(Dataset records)

□ □ □ □ □ □ □

blankName (saracardoso/Metabolic_Models): Beta oxidation of poly-unsaturated fatty acids (mitochondrial)
Organism: Homo sapiens
22 reactions and 11 genes.

1. MAR01174, EC 2.3.1.16, 1.1.1.211
   3-oxo-10(R)-hydroxy-octadeca-(6E,8E,12Z)-trienoate + CoA => 8(R)-hydroxy-hexadeca-(4E,6E,10Z)-trienoate + acetyl-CoA  (mitochondria)
   Genes: HADHA and HADHB and ACAA2
   Evidence: PMID 11356170

2. MAR01175, EC 1.3.3.6
   8(R)-hydroxy-hexadeca-(4E,6E,10Z)-trienoate + O2 => 8(R)-hydroxy-hexadeca-(2E,4E,6E,10Z)-tetraenoate + H2O2  (mitochondria)
   Genes: ACOX3 or ACOX1
   Evidence: PMID 11356170

3. MAR01176, EC 1.3.1.34
   8(R)-hydroxy-hexadeca-(2E,4E,6E,10Z)-tetraenoate + H+ + NADPH => 8(R)-hydroxy-hexadeca-(2E,6E,10Z)-trienoate + NADP+  (mitochondria)
   Genes: DECR1 or DECR2
   Evidence: PMID 11356170

4. MAR01177, EC 4.2.1.17
   8(R)-hydroxy-hexadeca-(2E,6E,10Z)-trienoate + H2O => 3(S),8(R)-dihydroxy-(6E,10Z)-hexadecadienoate  (mitochondria)
   Genes: HADHA and EHHADH and ECHS1
   Evidence: PMID 11356170

5. MAR01178, EC 1.1.1.35, 1.1.1.211
   3(S),8(R)-dihydroxy-(6E,10Z)-hexadecadienoate + NAD+ => 3-oxo-8(R)-hydroxy-hexadeca-(6E,10Z)-dienoate + H+ + NADH  (mitochondria)
   Genes: HSD17B10 and HADHA and HADH
   Evidence: PMID 11356170

6. MAR01179, EC 2.3.1.16, 1.1.1.211
   3-oxo-8(R)-hydroxy-hexadeca-(6E,10Z)-dienoate + CoA => 6(R)-hydroxy-tetradeca-(4E,8Z)-dienoate + acetyl-CoA  (mitochondria)
   Genes: HADHA and HADHB and ACAA2
   Evidence: PMID 11356170

7. MAR01180, EC 1.3.3.6
   6(R)-hydroxy-tetradeca-(4E,8Z)-dienoate + O2 => 6(R)-hydroxy-tetradeca-(2E,4E,8Z)-trienoate + H2O2  (mitochondria)
   Genes: ACOX3 or ACOX1
   Evidence: PMID 11356170

8. MAR01181, EC 1.3.1.34
   6(R)-hydroxy-tetradeca-(2E,4E,8Z)-trienoate + H+ + NADPH <=> 6(R)-hydroxy-tetradeca-(2E,8Z)-dienoate + NADP+  (mitochondria)
   Genes: DECR1 or DECR2
   Evidence: PMID 11356170

9. MAR01182, EC 4.2.1.17
   6(R)-hydroxy-tetradeca-(2E,8Z)-dienoate + H2O => 3(S),6(R)-dihydroxy-tetradec-(8Z)-enoate  (mitochondria)
   Genes: HADHA and EHHADH and ECHS1
   Evidence: PMID 11356170

10. MAR01183, EC 1.1.1.35, 1.1.1.211
   3(S),6(R)-dihydroxy-tetradec-(8Z)-enoate + NAD+ => 3-oxo-6(R)-hydroxy-tetradec-8-cis-enoate + H+ + NADH  (mitochondria)
   Genes: HSD17B10 and HADHA and HADH
   Evidence: PMID 11356170

11. MAR01184, EC 2.3.1.16, 1.1.1.211
   3-oxo-6(R)-hydroxy-tetradec-8-cis-enoate + CoA => 4(R)-hydroxy-dodec-(6Z)-enoate + acetyl-CoA  (mitochondria)
   Genes: HADHA and HADHB and ACAA2
   Evidence: PMID 11356170

12. MAR01221, EC 2.3.1.16, 1.1.1.211
   3-oxo-8(S)-hydroxy-hexadeca-(6E,10Z)-dienoate + CoA <=> 6(S)-hydroxy-tetradeca-(4E,8Z)-dienoate + acetyl-CoA  (mitochondria)
   Genes: HADHA and HADHB and ACAA2
   Evidence: PMID 11356170

13. MAR01223, EC 1.3.3.6
   6(S)-hydroxy-tetradeca-(4E,8Z)-dienoate + O2 => 6(S)-hydroxy-tetradeca-(2E,4E,8Z)-trienoate + H2O2  (mitochondria)
   Genes: ACOX3 or ACOX1
   Evidence: PMID 11356170

14. MAR01222, EC 1.3.1.34
   6(S)-hydroxy-tetradeca-(2E,4E,8Z)-trienoate + H+ + NADPH <=> 6(S)-hydroxy-tetradeca-(2E,8Z)-dienoate + NADP+  (mitochondria)
   Genes: DECR1 or DECR2
   Evidence: PMID 11356170

15. MAR01224, EC 4.2.1.17
   6(S)-hydroxy-tetradeca-(2E,8Z)-dienoate + H2O => 3(S),6(S)-dihydroxy-tetradec-(8Z)-enoate  (mitochondria)
   Genes: HADHA and EHHADH and ECHS1
   Evidence: PMID 11356170

16. MAR01225, EC 1.1.1.35, 1.1.1.211
   3(S),6(S)-dihydroxy-tetradec-(8Z)-enoate + NAD+ => 3-oxo-6(S)-hydroxy-tetradec-(8Z)-enoate + H+ + NADH  (mitochondria)
   Genes: HSD17B10 and HADHA and HADH
   Evidence: PMID 11356170

17. MAR01226, EC 2.3.1.16, 1.1.1.211
   3-oxo-6(S)-hydroxy-tetradec-(8Z)-enoate + CoA => 4(S)-hydroxy-dodec-(6Z)-enoate + acetyl-CoA  (mitochondria)
   Genes: HADHA and HADHB and ACAA2
   Evidence: PMID 11356170

18. MAR01216, EC 2.3.1.16, 1.1.1.211
   3-oxo-10(S)-hydroxy-octadeca-(6E,8E,12Z)-trienoate + CoA => 8(S)-hydroxy-hexadeca-(4E,6E,10Z)-trienoate + acetyl-CoA  (mitochondria)
   Genes: HADHA and HADHB and ACAA2
   Evidence: PMID 11356170

19. MAR01217, EC 1.3.3.6
   8(S)-hydroxy-hexadeca-(4E,6E,10Z)-trienoate + O2 => 8(S)-hydroxy-hexadeca-(2E,4E,6E,10Z)-tetraenoate + H2O2  (mitochondria)
   Genes: ACOX3 or ACOX1
   Evidence: PMID 11356170

20. MAR01218, EC 1.3.1.34
   8(S)-hydroxy-hexadeca-(2E,4E,6E,10Z)-tetraenoate + H+ + NADPH => 8(S)-hydroxy-hexadeca-(2E,6E,10Z)-trienoate + NADP+  (mitochondria)
   Genes: DECR1 or DECR2
   Evidence: PMID 11356170

21. MAR01219, EC 4.2.1.17
   3(S),8(S)-dihydroxy-(6E,10Z)-hexadecadienoate <=> 8(S)-hydroxy-hexadeca-(2E,6E,10Z)-trienoate + H2O  (mitochondria)
   Genes: HADHA and EHHADH and ECHS1
   Evidence: PMID 11356170

22. MAR01220, EC 1.1.1.35, 1.1.1.211
   3(S),8(S)-dihydroxy-(6E,10Z)-hexadecadienoate + NAD+ <=> 3-oxo-8(S)-hydroxy-hexadeca-(6E,10Z)-dienoate + H+ + NADH  (mitochondria)
   Genes: HSD17B10 and HADHA and HADH
   Evidence: PMID 11356170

□ □ □ □ □ □ □

Restate every record exactly, leaving nothing out.

blankName (saracardoso/Metabolic_Models): Beta oxidation of poly-unsaturated fatty acids (mitochondrial)
Organism: Homo sapiens
22 reactions and 11 genes.

1. MAR01174, EC 2.3.1.16, 1.1.1.211
   3-oxo-10(R)-hydroxy-octadeca-(6E,8E,12Z)-trienoate + CoA => 8(R)-hydroxy-hexadeca-(4E,6E,10Z)-trienoate + acetyl-CoA  (mitochondria)
   Genes: HADHA and HADHB and ACAA2
   Evidence: PMID 11356170

2. MAR01175, EC 1.3.3.6
   8(R)-hydroxy-hexadeca-(4E,6E,10Z)-trienoate + O2 => 8(R)-hydroxy-hexadeca-(2E,4E,6E,10Z)-tetraenoate + H2O2  (mitochondria)
   Genes: ACOX3 or ACOX1
   Evidence: PMID 11356170

3. MAR01176, EC 1.3.1.34
   8(R)-hydroxy-hexadeca-(2E,4E,6E,10Z)-tetraenoate + H+ + NADPH => 8(R)-hydroxy-hexadeca-(2E,6E,10Z)-trienoate + NADP+  (mitochondria)
   Genes: DECR1 or DECR2
   Evidence: PMID 11356170

4. MAR01177, EC 4.2.1.17
   8(R)-hydroxy-hexadeca-(2E,6E,10Z)-trienoate + H2O => 3(S),8(R)-dihydroxy-(6E,10Z)-hexadecadienoate  (mitochondria)
   Genes: HADHA and EHHADH and ECHS1
   Evidence: PMID 11356170

5. MAR01178, EC 1.1.1.35, 1.1.1.211
   3(S),8(R)-dihydroxy-(6E,10Z)-hexadecadienoate + NAD+ => 3-oxo-8(R)-hydroxy-hexadeca-(6E,10Z)-dienoate + H+ + NADH  (mitochondria)
   Genes: HSD17B10 and HADHA and HADH
   Evidence: PMID 11356170

6. MAR01179, EC 2.3.1.16, 1.1.1.211
   3-oxo-8(R)-hydroxy-hexadeca-(6E,10Z)-dienoate + CoA => 6(R)-hydroxy-tetradeca-(4E,8Z)-dienoate + acetyl-CoA  (mitochondria)
   Genes: HADHA and HADHB and ACAA2
   Evidence: PMID 11356170

7. MAR01180, EC 1.3.3.6
   6(R)-hydroxy-tetradeca-(4E,8Z)-dienoate + O2 => 6(R)-hydroxy-tetradeca-(2E,4E,8Z)-trienoate + H2O2  (mitochondria)
   Genes: ACOX3 or ACOX1
   Evidence: PMID 11356170

8. MAR01181, EC 1.3.1.34
   6(R)-hydroxy-tetradeca-(2E,4E,8Z)-trienoate + H+ + NADPH <=> 6(R)-hydroxy-tetradeca-(2E,8Z)-dienoate + NADP+  (mitochondria)
   Genes: DECR1 or DECR2
   Evidence: PMID 11356170

9. MAR01182, EC 4.2.1.17
   6(R)-hydroxy-tetradeca-(2E,8Z)-dienoate + H2O => 3(S),6(R)-dihydroxy-tetradec-(8Z)-enoate  (mitochondria)
   Genes: HADHA and EHHADH and ECHS1
   Evidence: PMID 11356170

10. MAR01183, EC 1.1.1.35, 1.1.1.211
   3(S),6(R)-dihydroxy-tetradec-(8Z)-enoate + NAD+ => 3-oxo-6(R)-hydroxy-tetradec-8-cis-enoate + H+ + NADH  (mitochondria)
   Genes: HSD17B10 and HADHA and HADH
   Evidence: PMID 11356170

11. MAR01184, EC 2.3.1.16, 1.1.1.211
   3-oxo-6(R)-hydroxy-tetradec-8-cis-enoate + CoA => 4(R)-hydroxy-dodec-(6Z)-enoate + acetyl-CoA  (mitochondria)
   Genes: HADHA and HADHB and ACAA2
   Evidence: PMID 11356170

12. MAR01221, EC 2.3.1.16, 1.1.1.211
   3-oxo-8(S)-hydroxy-hexadeca-(6E,10Z)-dienoate + CoA <=> 6(S)-hydroxy-tetradeca-(4E,8Z)-dienoate + acetyl-CoA  (mitochondria)
   Genes: HADHA and HADHB and ACAA2
   Evidence: PMID 11356170

13. MAR01223, EC 1.3.3.6
   6(S)-hydroxy-tetradeca-(4E,8Z)-dienoate + O2 => 6(S)-hydroxy-tetradeca-(2E,4E,8Z)-trienoate + H2O2  (mitochondria)
   Genes: ACOX3 or ACOX1
   Evidence: PMID 11356170

14. MAR01222, EC 1.3.1.34
   6(S)-hydroxy-tetradeca-(2E,4E,8Z)-trienoate + H+ + NADPH <=> 6(S)-hydroxy-tetradeca-(2E,8Z)-dienoate + NADP+  (mitochondria)
   Genes: DECR1 or DECR2
   Evidence: PMID 11356170

15. MAR01224, EC 4.2.1.17
   6(S)-hydroxy-tetradeca-(2E,8Z)-dienoate + H2O => 3(S),6(S)-dihydroxy-tetradec-(8Z)-enoate  (mitochondria)
   Genes: HADHA and EHHADH and ECHS1
   Evidence: PMID 11356170

16. MAR01225, EC 1.1.1.35, 1.1.1.211
   3(S),6(S)-dihydroxy-tetradec-(8Z)-enoate + NAD+ => 3-oxo-6(S)-hydroxy-tetradec-(8Z)-enoate + H+ + NADH  (mitochondria)
   Genes: HSD17B10 and HADHA and HADH
   Evidence: PMID 11356170

17. MAR01226, EC 2.3.1.16, 1.1.1.211
   3-oxo-6(S)-hydroxy-tetradec-(8Z)-enoate + CoA => 4(S)-hydroxy-dodec-(6Z)-enoate + acetyl-CoA  (mitochondria)
   Genes: HADHA and HADHB and ACAA2
   Evidence: PMID 11356170

18. MAR01216, EC 2.3.1.16, 1.1.1.211
   3-oxo-10(S)-hydroxy-octadeca-(6E,8E,12Z)-trienoate + CoA => 8(S)-hydroxy-hexadeca-(4E,6E,10Z)-trienoate + acetyl-CoA  (mitochondria)
   Genes: HADHA and HADHB and ACAA2
   Evidence: PMID 11356170

19. MAR01217, EC 1.3.3.6
   8(S)-hydroxy-hexadeca-(4E,6E,10Z)-trienoate + O2 => 8(S)-hydroxy-hexadeca-(2E,4E,6E,10Z)-tetraenoate + H2O2  (mitochondria)
   Genes: ACOX3 or ACOX1
   Evidence: PMID 11356170

20. MAR01218, EC 1.3.1.34
   8(S)-hydroxy-hexadeca-(2E,4E,6E,10Z)-tetraenoate + H+ + NADPH => 8(S)-hydroxy-hexadeca-(2E,6E,10Z)-trienoate + NADP+  (mitochondria)
   Genes: DECR1 or DECR2
   Evidence: PMID 11356170

21. MAR01219, EC 4.2.1.17
   3(S),8(S)-dihydroxy-(6E,10Z)-hexadecadienoate <=> 8(S)-hydroxy-hexadeca-(2E,6E,10Z)-trienoate + H2O  (mitochondria)
   Genes: HADHA and EHHADH and ECHS1
   Evidence: PMID 11356170

22. MAR01220, EC 1.1.1.35, 1.1.1.211
   3(S),8(S)-dihydroxy-(6E,10Z)-hexadecadienoate + NAD+ <=> 3-oxo-8(S)-hydroxy-hexadeca-(6E,10Z)-dienoate + H+ + NADH  (mitochondria)
   Genes: HSD17B10 and HADHA and HADH
   Evidence: PMID 11356170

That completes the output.